Under ordinary circumstances, I’m not really the type to bribe my classes with candy.  I hand it out now and again, certainly, and will use it as a minor incentive for minor stuff that they would be doing anyway.  For example, we write every Friday morning; I give the kids who read what they write a Jolly Rancher.   Sometimes I give them two if whatever they wrote manages to entertain me.  I used to do a trivia question every week that was due Thursday; kids who got it right got a piece of candy on Friday.  (You may be seeing a theme here.)

I’ve been trying to give away the same container of Jolly Ranchers for a while now, to the point where I thought they were getting old– at least to the extent that it’s possible for Jolly Ranchers to get old– and I decided that today I was finishing off the container no matter how ridiculously contrived the reason for handing out Jolly Ranchers was.   Making this easier was the fact that most of my knuckleheads in first and second hour are suspended right now, so the kids were much more likely to behave than normal.

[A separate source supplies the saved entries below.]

74. 2-Methylprop-2-enoyl-CoA (2-Methylbut-2-enoyl-CoA), EC 4.2.1.17
   2-methylcrotonoyl-CoA(4-) + H2O ⇌ (2S,3S)-3-hydroxy-2-methylbutanoyl-CoA(4-)  (cytosol)
   Genes: WP_002515985.1
   MetaNetX MNXR1873

75. Fatty-Acid- Coenzyme A Ligase (Tetradecanoate), EC 6.2.1.3
   ATP + CoA + tetradecanoate (n-C14:0) → AMP + Diphosphate + Tetradecanoyl-CoA (n-C14:0CoA)  (cytosol)
   Genes: HMPREF9566_RS10110 or HMPREF9566_RS05050 or HMPREF9566_RS00275

76. C160 Fatty Acid Activation, EC 6.2.1.3
   ATP + CoA + Hexadecanoate (n-C16:0) → AMP + Palmitoyl-CoA (n-C16:0CoA) + Diphosphate  (cytosol)
   Genes: HMPREF9566_RS00275 or HMPREF9566_RS10110 or HMPREF9566_RS05050

77. Fatty-Acid- Coenzyme A Ligase (Hexadecenoate)
   ATP + CoA + Hexadecenoate (n-C16:1) ⇌ AMP + Hexadecenoyl-CoA (n-C16:1CoA) + Diphosphate  (cytosol)
   Genes: HMPREF9566_RS00275 or HMPREF9566_RS10110 or HMPREF9566_RS05050
   MetaNetX MNXR99156

78. C180 Fatty Acid Activation, EC 6.2.1.3
   ATP + CoA + octadecanoate (n-C18:0) → AMP + Diphosphate + Stearoyl-CoA (n-C18:0CoA)  (cytosol)
   Genes: HMPREF9566_RS10110 or HMPREF9566_RS05050 or HMPREF9566_RS00275

79. C181 Fatty Acid Activation, EC 6.2.1.3
   ATP + CoA + octadecenoate (n-C18:1) → AMP + Octadecenoyl-CoA (n-C18:1CoA) + Diphosphate  (cytosol)
   Genes: HMPREF9566_RS00275 or HMPREF9566_RS10110 or HMPREF9566_RS05050

80. fatty-acid--CoA ligase (ANTEISO15), EC 6.2.1.3
   ATP + CoA + Fatty acid (Anteiso-C15:0) ⇌ fa4coa,Anteiso-C15:0 CoA Anteisopentadecanoyl-CoA + AMP + Diphosphate  (cytosol)
   Genes: HMPREF9566_RS10110 or HMPREF9566_RS05050 or HMPREF9566_RS00275
   MetaNetX MNXR27602

81. fatty-acid--CoA ligase (ANTEISO17), EC 6.2.1.3
   ATP + CoA + Fatty acid (Anteiso-C17:0) ⇌ fa12coa,Anteiso-C17:0 CoA Anteisoheptadecanoyl-CoA + AMP + Diphosphate  (cytosol)
   Genes: HMPREF9566_RS00275 or HMPREF9566_RS10110 or HMPREF9566_RS05050
   MetaNetX MNXR27605

82. fatty-acid--CoA ligase (ISO14), EC 6.2.1.3
   ATP + CoA + Fatty acid (Iso-C14:0) ⇌ AMP + fa1coa,Iso-C14:0 CoA Isotetradecanoyl-CoA + Diphosphate  (cytosol)
   Genes: HMPREF9566_RS10110 or HMPREF9566_RS05050 or HMPREF9566_RS00275
   MetaNetX MNXR27601

83. fatty-acid--CoA ligase (ISO15), EC 6.2.1.3
   ATP + CoA + Fatty acid (Iso-C15:0) ⇌ AMP + fa3coa,Iso-C15:0 CoA Isopentadecanoyl-CoA + Diphosphate  (cytosol)
   Genes: HMPREF9566_RS10110 or HMPREF9566_RS05050 or HMPREF9566_RS00275
   MetaNetX MNXR27603

84. fatty-acid--CoA ligase (ISO16), EC 6.2.1.3
   ATP + CoA + Fatty acid (iso-C16:0) ⇌ AMP + fa6coa,Iso-C16:0 CoA Isohexadecanoyl-CoA + Diphosphate  (cytosol)
   Genes: HMPREF9566_RS00275 or HMPREF9566_RS05050 or HMPREF9566_RS10110
   MetaNetX MNXR27604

“Work on this assignment,” I declared grandly, “and I shall reward those of you who do not annoy me with these Jolly Ranchers.  Perhaps more than one, if you please me greatly and are not otherwise foolish.”

(Yes, those exact words.)

Fifteen minutes later, they were noisy.  “Remember, folks, Jolly Ranchers are at stake here,” I said.

One of my smarter kids– I swear, one of the smarter ones– puts her hand up.

“Is you sayin’ you gonna give us steak, too?”

(I’m reproducing her words precisely.  She actually generally doesn’t talk like this; her speech gets more slangy when she’s expressing surprise.  True story.)

For a moment, this confuses me.

“No.  What?  Jolly Ranchers.  No steak.”

The students go insane.  There is a chorus of complaints.  I remain bewildered.

“You said Jolly Ranchers and steak!”

Sigh.

There has to be a factory somewhere that’s actually hiring, right?